He doesn’t wear his wedding ring any more, at least not after he caught her cheating. And she can’t look him in the eye, asking for his forgiveness of driving a wedge through their wedded bliss. It seems the road this couple is headed down is not a pleasant one, even though their divorce is finalized. As they meet in the counseling office, they shake hands, agreeing to cease the arguing and call a truce, at least for a moment.

Sound familiar? So many couples end their marriages like this because they have lost trust in their partner, but forgiveness is key if you have hope in getting back together. The first step in forgiving one another is to find a mediator that can help guide the conversation. It’s not their job to ‘point the finger,’ but rather allow you to express the feelings that are buried deeper than a treasure chest. It’s important you get honesty back on track until you can move forward.

Then, you have to hold yourself accountable. If it’s your fault that the marriage ended, own it. Tell your partner that you will never betray him or her in such a dishonorable way. Admitting your faults is one of the first steps to healing and ultimately—this is one of the first steps to reconciliation. If you want a future with this individual ever again, you’re going to have to get the good, bad and ugly out into the clear air. Even if you don’t like what they are telling you, own it.

You may also want to sit close to them, looking them in the eyes. Think about what first made you fall in love with them. That quality is still in there, buried under this confusion and this anger. Do your best to bring it out. If it’s cooking her a homemade Italian dinner with scattered rose petals throughout the house, do it. You may be on the outskirts, but she deserves to be treated with dignity and respect.

As you go through counseling, it may be beneficial to try this exercise. Take their hands in yours, closing your eyes. Imagine your future; not the far off future, but the immediate future. Are they there? If so, then you should reconcile and not end this union that God has put together. Find it in your heart to express your forgiveness, giving them a second chance. It may seem cliche, but marriage is like being a soldier; you fight the battle until it’s won.

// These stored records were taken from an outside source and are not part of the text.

Trafficking and processing of endosomal TLR
Homo sapiens, Harmonizome dataset Reactome Pathways

Link: http://www.reactome.org/PathwayBrowser/#/R-HSA-1679131
Set type: pathway
Association: protein-pathway associations from curated pathways
Measurement: association by literature curation

Genes (13):
- CNPY3 (canopy FGF signaling regulator 3)
- CTSB (cathepsin B)
- CTSK (cathepsin K)
- CTSL (cathepsin L)
- CTSS (cathepsin S)
- CTSV (cathepsin V)
- HSP90B1 (heat shock protein 90 beta family member 1)
- LGMN (legumain)
- TLR3 (toll like receptor 3)
- TLR7 (toll like receptor 7)
- TLR8 (toll like receptor 8)
- TLR9 (toll like receptor 9)
- UNC93B1 (unc-93B1 regulator of TLR signaling)
Organism: Homo sapiens
Source: miEAA, miRWalk GO mature

microRNAs (3):
hsa-miR-1-3p hsa-miR-26b-5p hsa-miR-335-5p

microRNA set: GO0005000 vasopressin receptor activity
Curated Gene Ontology annotations of one organism
Evidence codes: EXP inferred from experiment; IDA direct assay; TAS traceable author statement

extracellular region (cellular component, GO:0005576)
- P86394 (Bacteriocin SRCAM 1580): located in, EXP PMID:15690798

acid-thiol ligase activity (molecular function, GO:0016878)
- btrJ ([Butirosin acyl-carrier protein]--L-glutamate ligase): enables, IDA PMID:15975512

alpha-amylase activity (molecular function, GO:0004556)
- igtZ (Alpha-amylase): enables, IDA PMID:17090949

amidine-lyase activity (molecular function, GO:0016842)
- btrG (Gamma-L-glutamyl-butirosin B gamma-glutamyl cyclotransferase): enables, IDA PMID:17462573

aminoacyltransferase activity (molecular function, GO:0016755)
- btrH (Ribostamycin:4-(gamma-L-glutamylamino)-(S)-2-hydroxybutanoyl-[BtrI acyl-carrier protein] 4-(gamma-L-glutamylamino)-(S)-2-hydroxybutanoate transferase): enables, IDA PMID:17462573

carboxy-lyase activity (molecular function, GO:0016831)
- btrK (L-glutamyl-[BtrI acyl-carrier protein] decarboxylase): enables, IDA PMID:15975512

hydrolase activity, acting on carbon-nitrogen (but not peptide) bonds, in linear amides (molecular function, GO:0016811)
- btrD (2'-N-acetylparomamine deacetylase): enables, IDA PMID:17226887

nucleotidyltransferase activity (molecular function, GO:0016779)
- btrD: NOT enables, IDA PMID:17226887

oxidoreductase activity, acting on paired donors, with incorporation or reduction of molecular oxygen, reduced flavin or flavoprotein as one donor, and incorporation of one atom of oxygen (molecular function, GO:0016712)
- btrV (4-(gamma-L-glutamylamino)butanoyl-[BtrI acyl-carrier protein] monooxygenase BtrO): enables, TAS PMID:15975512
- btrO (4-(gamma-L-glutamylamino)butanoyl-[BtrI acyl-carrier protein] monooxygenase BtrO): enables, TAS PMID:15975512

pentosyltransferase activity (molecular function, GO:0016763)
- btrL (Neamine phosphoribosyltransferase): enables, IDA PMID:17482823

phosphatase activity (molecular function, GO:0016791)
- btrP (5''-phosphoribostamycin phosphatase): enables, IDA PMID:17482823

protein homodimerization activity (molecular function, GO:0042803)
- btrK: enables, IDA PMID:15975512

transaminase activity (molecular function, GO:0008483)
- btrB (Neamine transaminase BtrB): enables, IDA PMID:17206729

antibiotic biosynthetic process (biological process, GO:0017000)
- btrL: involved in, IDA PMID:17482823
- btrV: involved in, IDA PMID:15975512
- btrG: involved in, IDA PMID:17462573
- btrH: involved in, IDA PMID:17462573
- btrK: involved in, IDA PMID:15975512
- btrO: involved in, IDA PMID:15975512
- btrJ: involved in, IDA PMID:15975512
- btrD: involved in, IDA PMID:17226887
- btrB: involved in, IDA PMID:17206729
- btrP: involved in, IDA PMID:17482823

protein homotetramerization (biological process, GO:0051289)
- btrV: involved in, IDA PMID:15975512

starch catabolic process (biological process, GO:0005983)
- igtZ: involved in, IDA PMID:17090949

Organism: Niallia circulans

Finally, make sure your partner doesn’t feel isolated. This happens so frequently because of the I and me syndromes. If you look to your marriage as a team, then separation won’t be on the table. When I got married, someone gave me great advice: Stay up and fight. This is your life we’re talking about. If you want to reconcile, you’re going to have to work through differences, and that isn’t always easy. Just don’t ever give up; fight to the end.